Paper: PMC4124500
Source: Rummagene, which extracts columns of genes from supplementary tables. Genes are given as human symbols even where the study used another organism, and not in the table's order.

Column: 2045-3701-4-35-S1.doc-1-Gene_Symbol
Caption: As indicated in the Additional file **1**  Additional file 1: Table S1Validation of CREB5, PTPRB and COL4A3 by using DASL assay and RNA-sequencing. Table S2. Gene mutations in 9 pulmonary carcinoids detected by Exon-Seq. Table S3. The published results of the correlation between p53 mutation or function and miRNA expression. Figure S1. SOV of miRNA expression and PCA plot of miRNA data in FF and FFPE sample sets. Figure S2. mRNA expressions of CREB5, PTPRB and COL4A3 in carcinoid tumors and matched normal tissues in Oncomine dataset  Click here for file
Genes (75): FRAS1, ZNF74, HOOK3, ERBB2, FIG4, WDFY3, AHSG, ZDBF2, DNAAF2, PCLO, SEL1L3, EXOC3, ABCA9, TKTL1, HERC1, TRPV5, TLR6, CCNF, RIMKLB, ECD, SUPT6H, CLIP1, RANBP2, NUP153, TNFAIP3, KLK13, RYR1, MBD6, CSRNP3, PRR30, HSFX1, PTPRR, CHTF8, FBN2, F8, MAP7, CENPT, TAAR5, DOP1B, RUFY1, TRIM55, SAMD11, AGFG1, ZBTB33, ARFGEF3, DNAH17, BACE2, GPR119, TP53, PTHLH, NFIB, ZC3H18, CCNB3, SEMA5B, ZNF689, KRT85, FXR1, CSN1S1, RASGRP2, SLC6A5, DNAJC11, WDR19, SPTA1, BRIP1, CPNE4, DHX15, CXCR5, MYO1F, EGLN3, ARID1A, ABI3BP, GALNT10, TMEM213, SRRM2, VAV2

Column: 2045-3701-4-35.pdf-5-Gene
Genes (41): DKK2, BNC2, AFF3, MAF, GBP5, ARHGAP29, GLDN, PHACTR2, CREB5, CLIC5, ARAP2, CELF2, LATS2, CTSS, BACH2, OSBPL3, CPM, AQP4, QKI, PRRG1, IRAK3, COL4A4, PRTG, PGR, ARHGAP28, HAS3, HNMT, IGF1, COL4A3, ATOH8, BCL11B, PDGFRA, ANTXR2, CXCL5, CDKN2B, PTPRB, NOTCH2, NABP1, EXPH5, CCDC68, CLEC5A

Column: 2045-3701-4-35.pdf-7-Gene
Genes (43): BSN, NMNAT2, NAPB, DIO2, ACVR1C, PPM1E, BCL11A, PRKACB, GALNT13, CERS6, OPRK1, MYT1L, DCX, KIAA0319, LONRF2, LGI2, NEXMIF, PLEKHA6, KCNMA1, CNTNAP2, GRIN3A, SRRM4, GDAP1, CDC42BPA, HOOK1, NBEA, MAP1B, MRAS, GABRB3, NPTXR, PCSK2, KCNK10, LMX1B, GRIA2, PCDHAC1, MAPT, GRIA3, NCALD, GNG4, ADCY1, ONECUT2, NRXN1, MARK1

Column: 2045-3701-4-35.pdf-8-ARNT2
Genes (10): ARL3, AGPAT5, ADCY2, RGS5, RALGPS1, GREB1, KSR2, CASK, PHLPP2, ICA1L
-----
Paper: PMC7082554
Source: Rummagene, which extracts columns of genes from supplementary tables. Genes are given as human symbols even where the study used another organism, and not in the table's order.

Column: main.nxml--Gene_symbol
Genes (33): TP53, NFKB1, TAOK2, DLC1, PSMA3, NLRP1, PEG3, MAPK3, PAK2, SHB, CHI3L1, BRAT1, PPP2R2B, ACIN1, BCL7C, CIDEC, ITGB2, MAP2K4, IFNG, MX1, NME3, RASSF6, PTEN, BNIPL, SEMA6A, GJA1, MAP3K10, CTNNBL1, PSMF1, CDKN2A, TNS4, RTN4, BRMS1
-----
_EXERCISE DETAILS_
How many lines of the listing above contain the string "PTPRB"? Respond with the number and no other text.

_TASK SOLUTION_
2